**PROMPT**
Every line below that contains "interleukin" is to be copied.

---------------

eczema
Homo sapiens, Harmonizome dataset GAD Gene-Disease Associations

A skin disease characterized by itchy, erythematous, vesicular, weeping and crusting patches of skin. (Human Disease Ontology, DOID_2723)

Set type: disease
Association: gene-disease associations curated from genetic association studies
Measurement: genetic association by data aggregation from genome-wide association and other genetic association studies

Genes (10):
- FADS1 (fatty acid desaturase 1)
- FCER1G (Fc epsilon receptor Ig)
- IL4R (interleukin 4 receptor)
- SPINK5 (serine peptidase inhibitor Kazal type 5)
- FLG (filaggrin)
- FADS2 (fatty acid desaturase 2)
- MS4A2 (membrane spanning 4-domains A2)
- KLK7 (kallikrein related peptidase 7)
- FCER1A (Fc epsilon receptor Ia)
- IL31 (interleukin 31)
Organism: Aspergillus nidulans FGSC A4
Source: Gene Ontology annotations
Aspect: molecular function
Evidence codes: IBA biological aspect of ancestor; IEA electronic annotation

Genes annotated directly (1):
- ANIA_04402 (porin): enables, IBA; IEA

Further genes annotated to more specific terms (3):
ANIA_02308, ANIA_06909, ANIA_02251

GO term: voltage-gated monoatomic anion channel activity
Enables the transmembrane transfer of an anion by a voltage-gated channel. An anion is a negatively charged ion. A voltage-gated channel is a channel whose open state is dependent on the voltage across the membrane in which it is embedded.
Identifier: GO:0008308
Parent terms: is a voltage-gated monoatomic ion channel activity; is a monoatomic anion channel activity
Child terms with annotated genes: voltage-gated chloride channel activity (3)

---------------

**SOLUTION FOR THIS TASK**
- IL4R (interleukin 4 receptor)
- IL31 (interleukin 31)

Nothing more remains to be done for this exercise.